- Opening Delimiter -

LINC01176
Homo sapiens, Enrichr library lncHUB lncRNA Co-Expression

Set type: genes whose expression correlates most with the named gene across public RNA-seq samples
Resource: https://amp.pharm.mssm.edu/lnchub/

Genes (100):
AGAP4, AGAP6, ANKS3, ANKZF1, BCL2L2-PABPN1, BRICD5, C1orf159, C1orf35, C3orf62, CCNL2, CDK10, CDK3, CDK5RAP3, CENATAC, CENPT, CHKB, CHKB-CPT1B, CLASRP, CLK2, CPT1B, CXXC1, D2HGDH, DALRD3, DCST2, DPH7,
E4F1, EME2, ERMARD, FAM110A, FAM193B, FOXH1, FSCN3, GNRH1, GOLGA6L4, HRAS, INTS11, IRF3, JMJD7-PLA2G4B, KIFC2, KLHL17, LENG1, LUC7L, NADSYN1, NEIL1, NPIPA2, NPIPA5, NPIPA7, NPIPA8, NPIPB11, NPIPB12,
NPIPB13, NPIPB15, NPIPB3, NPIPB4, NPIPB7, NUDT17, OFD1, PABPN1, PAXX, PCP2, PET100, PHKG2, PIDD1, PILRB, PLA2G4B, PMFBP1, PPIAL4H, PRPF39, PSMG3, QTRT1, RAD9A, SLC25A28, SNRNP70, TAFAZZIN, TBC1D3,
TBC1D3B, TBC1D3C, TBC1D3D, TBC1D3E, TBC1D3F, TBC1D3G, TBC1D3H, TBC1D3I, TBC1D3K, TBC1D3L, TEN1-CDK3, TEPSIN, THOC1, THTPA, TNFRSF25, TRA2A, UBXN11, USF1, VCPKMT, WASHC1, YJU2B, ZBTB48, ZNF133, ZNF692, ZRSR2
island
Homo sapiens, Harmonizome dataset GeneRIF Biological Term Annotations

Set type: biological term
Association: gene-biological term associations from literature-supported statements describing functions of genes
Measurement: association by literature curation

Genes (192):
HTATIP2, LEPR, GSTT1, CDH1, MSH2, TFPI2, ESR1, IL1B, CDH11, STK4, CHD8, CRABP2, CASP8, CD38, ADAM33, FTO, NPC1, GJB2, FEN1, RASL10A, PAH, IL18, PRDM5, RAPGEF1, TOX2,
COL1A1, FOXP2, FUT4, SOCS1, WT1, PRDM2, PPP1R13B, ABO, SFN, SBSN, ABCC11, PDCD4, IGF2, HOXB4, CCND1, DAZ1, PTGS2, MIR34C, PEG3, NT5E, ERCC1, RASSF1, WWTR1, CHD7, POU2F1,
IL17A, BRAF, LRP1B, PYCARD, NLRP3, TBX3, PGR, DIRAS3, DNMT1, GADD45A, ONECUT2, SNCG, CXXC1, PCDH17, CILK1, EXT1, DAPK1, TERT, PTPRR, L1TD1, HNF1B, SELE, OPCML, EPHA7, MTHFR,
MYC, DNMT3L, CDKN2A, DLC1, NR3C1, IDH1, CTCFL, RARB, SCGB3A1, DRD4, MTSS1, CACNA1G, NOD1, MIR373, CDKN1A, IER3, TARDBP, APC, IL1A, GATA2, STK11, SLC6A4, CD44, SOX10, MIF,
HRAS, CTCF, ESR2, MAEA, MIR34B, SLIT2, MAST2, PLK2, BRCA1, BAZ2A, DNAJC24, MIR31, ITGA4, SLC2A9, CDKN1B, HBA2, EFS, CDX2, TBX2, ABCG2, TMEM43, MT3, EN1, ZIC4, XRCC1,
HINFP, BAX, TP53BP2, PRTFDC1, BTG4, WRN, HFE, POU3F1, XRCC5, TULP1, MIR148A, TGFBR2, GSTM1, KRAS, MTRR, CXCL8, CACNA1F, RB1, SHMT1, MYOC, CAT, BNIP3, GRK5, C9orf72, VPS13B,
ZBTB17, B4GALNT2, CACNA2D3, MYD88, AMACR, TSPYL5, IGFBP7, GSTP1, HLTF, DNMT3B, G6PD, PDHA2, SP1, EGLN3, FHIT, CYP19A1, RUNX3, GGH, MGMT, IGF2R, CFAP69, KLK10, XAGE1B, CAV1, LGALS3,
CDH13, TES, IL17F, MIR141, CD86, FBXO9, MLH1, CDKN2B, THBD, CHFR, SOX7, MBD2, IL11, KIF21A, NR4A3, WIF1, STK3
# ZNF322 (zinc finger protein 322)

Organism: Homo sapiens
Source: ChEA3 tissue library, endocrine glands
Content: genes co-expressed with the factor in samples of this tissue

Co-expressed genes (300):
ZNF550, GS1-259H13.13, ANKFN1, TSTD3P, ATG9B, ST7, RP11-451G4.2, GHRL, RP11-295P9.13, BMS1P4, RP11-146B14.1, PDZK1, HAPSTR1, RP11-15H20.8, BMS1P7, AC005779.2, CD99P1, ZBTB32, KIZ, COCH, PPP1R2, RP11-574K11.31, OR2C3, YTHDF3, ALX3,
PDPK2P, RP11-106M3.2, MAFA, GUCY2C, VPS11, ADAM20P1, VXN, ACOT6, RP11-794P6.2, MRPL35P3, CTD-2547E10.6, ZNF705A, PLGLB2, INHCAP, RPSAP41, BMS1P3, ADAM7, GAPDHS, BP-2171C21.2, RP11-382B18.5, RNY4P13, RP11-403I13.4, MIPEPP3, PARGP1, DDN,
CH17-472G23.1, ENPP7P4, RP11-303G3.6, RP5-937E21.8, ANKRD62P1, ULK4P2, PPP1R2B, C16orf82, ZNF512, SLC25A24P1, DEFB109D, CXorf51B, XX-FW81066F1.2, RP11-495P10.10, HCG27, RP11-322N21.2, RP1-172N19.1, FAM236A, DEFB109B, XXBAC-BPG32J3.20, MCHR2, ZNF705EP, RP11-23J9.6, AC096579.13, TSSK1B,
RP11-402G3.3, MMP12, PGBD4P3, RP11-369J21.13, DEFB109A, CTD-2666L21.1, CDR1, RNF2P1, PPP1R2P1, TP53TG3, NBPF5P, RP11-73B2.6, TUBA3C, RP3-465N24.5, CALML3, RP11-84A14.6, PRIM2, TRBV27, CCDC179, RPS21P4, AC098826.5, TSSK2, ZNF518A, TDH, RP11-903H12.5,
HSFY2, SCAMP1, ATE1OSP, ULK4P1, RP11-104H15.12, ANTXRLP1, PRSS51, RP11-204M4.2, PRB3, ENPP7P1, LDC1P, UGT2B17, AF011889.5, RNASE11, RP11-15B24.3, CATSPERZ, PARP4P3, RP11-402G3.5, ENPP7P3, RP11-343C2.7, RP5-905H7.10, CAPN3, BMS1P21, AC092835.2, RP11-249L12.1,
SAA2-SAA4, RP11-213G2.1, IGHE, RP11-262H14.11, AC010547.9, RP11-266K4.1, JRK, MICE, ADAM5, ALG1L2, SYNM, RP11-141C7.2, TEX21P, CLDN34, CTD-2313N18.7, RPL23AP1, TRGV2, H3-4, AC007875.2, CTD-2285G11.1, MRLN, RP11-611O2.3, SPINK7, RP11-403F21.4, RP11-645C24.4,
MT1X, TUBA3D, GREP1, CYP4F25P, TEX12, CFAP99, RP11-141C7.5, RP11-113D6.10, RP11-23J9.7, RP11-206L10.8, ANTXRL, RP11-96L14.8, BP-2189O9.2, CCDC150P1, RP11-508N22.9, RP13-33H18.1, TPTE2P1, TRGV3, RP11-322E11.6, IDI2, IFNG, DCAF8L2, KIAA0040, PFN1P6, ANKRD18DP,
AC009120.3, RBBP4P2, ACMSD, ZNF761, ZCCHC18, RP11-55J15.2, TRPC5OS, MED28P7, CREB1, IFITM4P, STRIP1, LA16C-306E5.2, OR6E1P, CFAP47, OR10R3P, GARIN4, RP11-248C1.3, MGAM2, OR10R2, PPP1R2P2, SEC22B, CDIPTOSP, FAM91A3P, OFD1P6Y, PLGLB1,
CSPG4P11, AC090958.5, NBPF4, RP11-119D9.4, CASP8AP2, REP15, CST13P, RP11-551L14.8, H3P4, C16orf46, RP11-702H23.2, RP11-368M16.7, KLRA1P, PTCHD3P1, TAOK1, RP11-27I1.4, FXYD6-FXYD2, AC213203.1, PLA2G15, SUGT1P3, FAM91A1, RP11-274B21.2, RPS4XP16, STAC3, ACSM5P1,
XXBAC-BPG181B23.6, SMURF2P1, RP1-37E16.12, NKAPP1, MAL2, SSPN, RP11-123K3.4, AC007272.3, LY6L, PDZK1P1, ADIPOQ, ZNF267, AC023908.1, PARG, KCNN3, RNASE4, C1QTNF9, RP11-815J4.6, RP11-1223D19.2, H2BC1, DEFB131A, TMEM202, TTC36, RP11-392E22.5, PFN1P4,
CLEC12B, IL21, RP11-453E17.3, AC131097.4, KCNJ10, LMAN1L, RP11-236F9.2, MBL1P, PRM2, ADGRG3, C1QTNF9B, RNASE2, RP11-1023L17.1, POLDIP2, CMTM2, RP11-77K12.5, ATXN3L, UCHL3, GRIP2, PFN1P3, LBX1, GFER, TMED11P, RP11-50E11.2, C5orf67,
AL450992.6, ZNF337, SUGT1, XX-CR54.1, AC027682.1, TTC4P1, SPEM1, C20orf204, ULK4P3, RP11-157L3.6, RP11-131M6.1, RP13-210D15.4, CTD-2134P3.2, NUDT3, FRG2KP, RP11-403P17.5, DNAJB8, CSNK1G1, ADAD2, RP11-407P15.1, MGAM, PCBP2, RBMY1A1, RPSAP65, ZC3H10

- Closing Delimiter -

* Your task
Across the entries above, find each line with the word "Homo" and please copy it out.

* Problem solution
Homo sapiens, Enrichr library lncHUB lncRNA Co-Expression
Homo sapiens, Harmonizome dataset GeneRIF Biological Term Annotations
Organism: Homo sapiens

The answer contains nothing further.